[SUPPLIED INFORMATION]

Paper: PMC3570604
Gene lists read by software from the paper's tables and supplementary files (Rummagene). Names were converted to human gene symbols, whatever the organism studied; row order is not kept.

Column: v1.xml-Table_1-Gene
Genes (14): AKT2, ANGPTL3, APOB, CELSR2, CFTR, CIITA, ILRUN, MTLN, NLRC5, PLIN1, PNPLA2, SLC2A4, TRIB1, TTN

Column: v1.xml-Table_2-Gene
Genes (33): ALDH1L2, ATP13A5, CCDC178, CHCHD1, CSF2RB, DMD, FBN1, GPR139, IDH2, IL36RN, ITGA6, KIF17, LARP7, LLGL2, LRRC8C, LUC7L3, MAD1L1, METTL3, MUC16, NFX1, NLRP5, OTOGL, OTUD7B, PPIP5K1, RANBP2, RAPGEF5, RBMX, SLC38A10, SUV39H1, SYNE1, TOMM22, TUSC3, UTP20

[/SUPPLIED INFORMATION]

* [WHAT TO WORK ON]
Output the material above, all of it, exactly.

* [SOLUTION TO THIS TASK]
Paper: PMC3570604
Gene lists read by software from the paper's tables and supplementary files (Rummagene). Names were converted to human gene symbols, whatever the organism studied; row order is not kept.

Column: v1.xml-Table_1-Gene
Genes (14): AKT2, ANGPTL3, APOB, CELSR2, CFTR, CIITA, ILRUN, MTLN, NLRC5, PLIN1, PNPLA2, SLC2A4, TRIB1, TTN

Column: v1.xml-Table_2-Gene
Genes (33): ALDH1L2, ATP13A5, CCDC178, CHCHD1, CSF2RB, DMD, FBN1, GPR139, IDH2, IL36RN, ITGA6, KIF17, LARP7, LLGL2, LRRC8C, LUC7L3, MAD1L1, METTL3, MUC16, NFX1, NLRP5, OTOGL, OTUD7B, PPIP5K1, RANBP2, RAPGEF5, RBMX, SLC38A10, SUV39H1, SYNE1, TOMM22, TUSC3, UTP20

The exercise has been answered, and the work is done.